A ideia não é nova, mas a dificuldade em conseguir “treinar” o sistema imunitário desta forma tão específica faz com que este seja considerado um dos santos Graal da medicina moderna. Contudo, resultados promissores em dois ensaios clínicos recentes, com pacientes de cancro de pele, estão a abrir portas à criação de vacinas “feitas à medida” do tumor de cada paciente.

Os resultados destes estudos foram publicados este mês na revista científica Nature. Ambos os ensaios focam-se em neoantigénios. Antigénios são moléculas apresentadas na superfície de células e que têm a capacidade de estimular o sistema imunitário. Por sua vez, neoantigénios são antigénios que resultam de mutações existentes no DNA e, como tal, estão presentes na superfície das células cancerígenas, mas não existem em células saudáveis. Esta particularidade faz dos neoantigénios o alvo ideal para imunoterapias de combate ao cancro. “Em oncologia, sempre soubemos reconhecer que o tumor de cada paciente é único. Com os avanços tecnológicos recentes, está a tornar-se possível criar uma terapia adaptada ao tumor de cada indivíduo.”, dizem os investigadores do Dana-Farber Cancer Institute, do Broad Institute (MIT) e Harvard.

Sara Porfírio, investigadora em Glicobiologia no Complex Carbohydrate Research Center, instituto de investigação associado à Universidade da Geórgia (EUA).

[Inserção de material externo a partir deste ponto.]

Genes
* 120020293: myosin light chain kinase 2, skeletal/cardiac muscle-like isoform X1 [K00907; EC 2.7.11.18]
* 120025069: myosin light chain kinase 3-like [K00907; EC 2.7.11.18]
* 120034069: myosin light chain kinase, smooth muscle-like isoform X1 [K00907; EC 2.7.11.18]
* 120036028: myosin light chain kinase, smooth muscle-like isoform X1 [K00907; EC 2.7.11.18]
* 120046139: myosin light chain kinase 3-like [K00907; EC 2.7.11.18]
* 120046354: myosin light chain kinase, smooth muscle-like isoform X1 [K00907; EC 2.7.11.18]
* 120051888: myosin light chain kinase family member 4-like [K00907; EC 2.7.11.18]
* 120054301: myosin light chain kinase family member 4-like [K00907; EC 2.7.11.18]
* mylk4a (120055314): myosin light chain kinase 2, skeletal/cardiac muscle [K00907; EC 2.7.11.18]
* 120058222: myosin light chain kinase, smooth muscle-like isoform X1 [K00907; EC 2.7.11.18]
* mylk2 (120060728): myosin light chain kinase 2, skeletal/cardiac muscle [K00907; EC 2.7.11.18]
* 120064442: myosin light chain kinase, smooth muscle-like isoform X1 [K00907; EC 2.7.11.18]
* 120018079: phosphatidylinositol 4,5-bisphosphate 3-kinase catalytic subunit beta isoform-like isoform X1 [K00922; EC 2.7.1.153]
* 120020587: phosphatidylinositol 4,5-bisphosphate 3-kinase catalytic subunit alpha isoform-like [K00922; EC 2.7.1.153]
* 120028622: phosphatidylinositol 4,5-bisphosphate 3-kinase catalytic subunit beta isoform-like [K00922; EC 2.7.1.153]
* 120054876: phosphatidylinositol 4,5-bisphosphate 3-kinase catalytic subunit alpha isoform [K00922; EC 2.7.1.153]
* 120055757: phosphatidylinositol 4,5-bisphosphate 3-kinase catalytic subunit alpha isoform-like [K00922; EC 2.7.1.153]
* pik3cd (120058910): phosphatidylinositol 4,5-bisphosphate 3-kinase catalytic subunit delta isoform [K00922; EC 2.7.1.153]
* 120054971: 1-phosphatidylinositol 4,5-bisphosphate phosphodiesterase gamma-1-like [K01116; EC 3.1.4.11]
* plcg1 (120061431): 1-phosphatidylinositol 4,5-bisphosphate phosphodiesterase gamma-1 [K01116; EC 3.1.4.11]
* ctnnb1 (120031679): catenin beta-1 [K02105]
* 120020037: phosphatidylinositol 3-kinase regulatory subunit gamma-like [K02649]
* 120020698: phosphatidylinositol 3-kinase regulatory subunit gamma-like [K02649]
* 120020967: phosphatidylinositol 3-kinase regulatory subunit alpha-like isoform X1 [K02649]
* 120025946: phosphatidylinositol 3-kinase regulatory subunit alpha isoform X1 [K02649]
* 120045060: phosphatidylinositol 3-kinase regulatory subunit alpha-like [K02649]
* pik3r3b (120052671): phosphoinositide-3-kinase, regulatory subunit 3b (gamma) isoform X1 [K02649]
* 120053720: phosphatidylinositol 3-kinase regulatory subunit gamma-like [K02649]
* 120055170: phosphatidylinositol 3-kinase regulatory subunit beta-like [K02649]
* 120055801: phosphatidylinositol 3-kinase regulatory subunit gamma-like [K02649]
* 120056045: phosphatidylinositol 3-kinase regulatory subunit gamma-like isoform X1 [K02649]
* 120032664: protein kinase C alpha type-like [K02677; EC 2.7.11.13]
* 120065642: protein kinase C alpha type [K02677; EC 2.7.11.13]
* 120033312: glycogen synthase kinase-3 beta isoform X1 [K03083; EC 2.7.11.26]
* 120051240: glycogen synthase kinase-3 beta-like isoform X1 [K03083; EC 2.7.11.26]
* 120058450: glycogen synthase kinase-3 beta-like isoform X1 [K03083; EC 2.7.11.26]
* 120064165: glycogen synthase kinase-3 beta-like isoform X1 [K03083; EC 2.7.11.26]
* 120055111: phosphatidylinositol 3,4,5-trisphosphate 5-phosphatase 1-like [K03084; EC 3.1.3.86]
* 120030360: fibrinogen alpha chain [K03903]
* fga (120041429): fibrinogen alpha chain [K03903]
* 120020398: partitioning defective 3 homolog isoform X1 [K04237]
* 120028005: partitioning defective 3 homolog isoform X1 [K04237]
* 120055864: partitioning defective 3 homolog [K04237]
* 120047874: ras GTPase-activating protein 1-like isoform X1 [K04352]
* rasa1a (120063054): ras GTPase-activating protein 1 isoform X1 [K04352]
* 120058606: ras-related protein Rap-1A-like [K04353]
* 120059240: ras-related protein Rap-1A-like [K04353]
* 120061134: ras-related protein O-Krev isoform X1 [K04353]
* 120065036: ras-related protein Rap-1A-like [K04353]
* fgfr1b (120021867): fibroblast growth factor receptor 1b [K04362; EC 2.7.10.1]
* 120025797: fibroblast growth factor receptor 1-A-like [K04362; EC 2.7.10.1]
* fgfr1a (120063215): fibroblast growth factor receptor 1-A [K04362; EC 2.7.10.1]
* 120066669: LOW QUALITY PROTEIN: fibroblast growth factor receptor 1-A-like [K04362; EC 2.7.10.1]
* 120032581: growth factor receptor-bound protein 2-like [K04364]
* 120033929: growth factor receptor-bound protein 2 [K04364]
* 120039012: growth factor receptor-bound protein 2-like isoform X1 [K04364]
* 120066644: growth factor receptor-bound protein 2-like [K04364]
* 120042460: dual specificity mitogen-activated protein kinase kinase 1-like [K04368; EC 2.7.12.2]
* 120020580: dual specificity mitogen-activated protein kinase kinase 2-like [K04369; EC 2.7.12.2]
* 120052438: dual specificity mitogen-activated protein kinase kinase 2-like isoform X1 [K04369; EC 2.7.12.2]
* 120054777: dual specificity mitogen-activated protein kinase kinase 2 [K04369; EC 2.7.12.2]
* map2k2b (120056021): dual specificity mitogen-activated protein kinase kinase 2b [K04369; EC 2.7.12.2]
* 120033084: mitogen-activated protein kinase 1-like [K04371; EC 2.7.11.24]
* 120037194: mitogen-activated protein kinase 1-like [K04371; EC 2.7.11.24]
* 120042809: mitogen-activated protein kinase 1-like [K04371; EC 2.7.11.24]
* 120052722: mitogen-activated protein kinase 1-like [K04371; EC 2.7.11.24]
* 120030096: ras-related C3 botulinum toxin substrate 1 [K04392]
* 120040646: ras-related C3 botulinum toxin substrate 1-like isoform X1 [K04392]
* 120040650: ras-related C3 botulinum toxin substrate 1-like isoform X1 [K04392]
* 120046821: ras-related C3 botulinum toxin substrate 1 [K04392]
* 120022191: cell division control protein 42 homolog [K04393]
* 120027141: cell division control protein 42 homolog [K04393]
* 120048613: cell division control protein 42 homolog [K04393]
* 120048723: cell division control protein 42 homolog [K04393]
* 120059210: cell division control protein 42 homolog [K04393]
* 120060785: cell division control protein 42 homolog [K04393]
* 120061169: cell division control protein 42 homolog isoform X1 [K04393]
* 120065151: cell division control protein 42 homolog [K04393]
* 120018241: serine/threonine-protein kinase PAK 1-like [K04409; EC 2.7.11.1]
* 120028675: serine/threonine-protein kinase PAK 1-like [K04409; EC 2.7.11.1]
* 120035285: serine/threonine-protein kinase PAK 2-like isoform X1 [K04410; EC 2.7.11.1]
* 120052497: serine/threonine-protein kinase PAK 2 [K04410; EC 2.7.11.1]
* pak2b (120054838): serine/threonine-protein kinase PAK 2b isoform X1 [K04410; EC 2.7.11.1]
* 120017495: mitogen-activated protein kinase 8-like isoform X1 [K04440; EC 2.7.11.24]
* 120017496: mitogen-activated protein kinase 8-like [K04440; EC 2.7.11.24]
* 120021529: mitogen-activated protein kinase 9-like isoform X1 [K04440; EC 2.7.11.24]
* 120025947: mitogen-activated protein kinase 10 isoform X1 [K04440; EC 2.7.11.24]
* 120030103: mitogen-activated protein kinase 8-like isoform X1 [K04440; EC 2.7.11.24]
* mapk10 (120044174): mitogen-activated protein kinase 10 isoform X1 [K04440; EC 2.7.11.24]
* 120046176: mitogen-activated protein kinase 8 isoform X1 [K04440; EC 2.7.11.24]
* 120046442: mitogen-activated protein kinase 8-like isoform X1 [K04440; EC 2.7.11.24]
* 120048203: mitogen-activated protein kinase 9-like isoform X1 [K04440; EC 2.7.11.24]
* 120031745: mitogen-activated protein kinase 12-like isoform X1 [K04441; EC 2.7.11.24]
* 120031746: mitogen-activated protein kinase 11-like [K04441; EC 2.7.11.24]
* 120049930: mitogen-activated protein kinase 12-like [K04441; EC 2.7.11.24]
* 120049931: mitogen-activated protein kinase 11-like [K04441; EC 2.7.11.24]
* mapk12a (120054081): mitogen-activated protein kinase 12 isoform X1 [K04441; EC 2.7.11.24]
* 120057678: mitogen-activated protein kinase 14A-like isoform X1 [K04441; EC 2.7.11.24]
* 120058796: mitogen-activated protein kinase 14A-like [K04441; EC 2.7.11.24]
* 120059107: mitogen-activated protein kinase 14A-like isoform X1 [K04441; EC 2.7.11.24]
* mapk13 (120059400): mitogen-activated protein kinase 13 [K04441; EC 2.7.11.24]
* 120060612: mitogen-activated protein kinase 12-like [K04441; EC 2.7.11.24]
* 120060986: mitogen-activated protein kinase 14A isoform X1 [K04441; EC 2.7.11.24]
* 120065006: mitogen-activated protein kinase 14A-like isoform X1 [K04441; EC 2.7.11.24]
* 120066420: mitogen-activated protein kinase 12-like isoform X1 [K04441; EC 2.7.11.24]
* akt2 (120018091): RAC-beta serine/threonine-protein kinase isoform X1 [K04456; EC 2.7.11.1]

No primeiro ensaio clínico realizado no Dana-Farber Cancer Institute, em Boston (EUA), foram recolhidas amostras de seis pacientes com melanoma. Os pacientes foram identificados como sendo de elevado risco de reincidência após remoção cirúrgica dos tumores. Para cada paciente, foram identificados até 20 neoantigénios específicos do seu tumor.

Os cientistas utilizaram então algoritmos informáticos para seleccionar quais os neoantigénios que melhor estimulavam o sistema imune e esses foram depois sintetizados, misturados com adjuvantes e injectados nos pacientes. Quatro dos seis pacientes envolvidos no estudo não mostraram reincidência tumoral 25 meses após a vacinação. Nos restantes pacientes foi observada reincidência, mas nesses casos os tumores já tinham metastizado nos pulmões. Após um segundo tratamento com o fármaco pembrolizumab, os tumores nestes pacientes também entraram em remissão.

O segundo ensaio, levado a cabo pela Biopharmaceutical New Technologies (BioNTech), na Alemanha, utilizou uma abordagem semelhante focada em neoantigénios de 13 pacientes, também eles com melanoma. Neste caso, oito dos 13 pacientes entraram em fase de remissão 12-23 meses após o tratamento.

Embora ainda em fase muito precoce estes resultados são altamente promissores. O passo seguinte passa por desenvolver novos ensaios clínicos de maior dimensão e abrangentes a outros tipos de cancro para poder determinar a verdadeira eficácia destas novas vacinas personalizadas.

Actualmente, o principal impedimento para estes tratamentos é o custo elevado associado à produção das vacinas – estimado em cerca de 52 mil euros por paciente. Outra desvantagem é o tempo de produção, que nos referidos ensaios clínicos se prolongou por vários meses.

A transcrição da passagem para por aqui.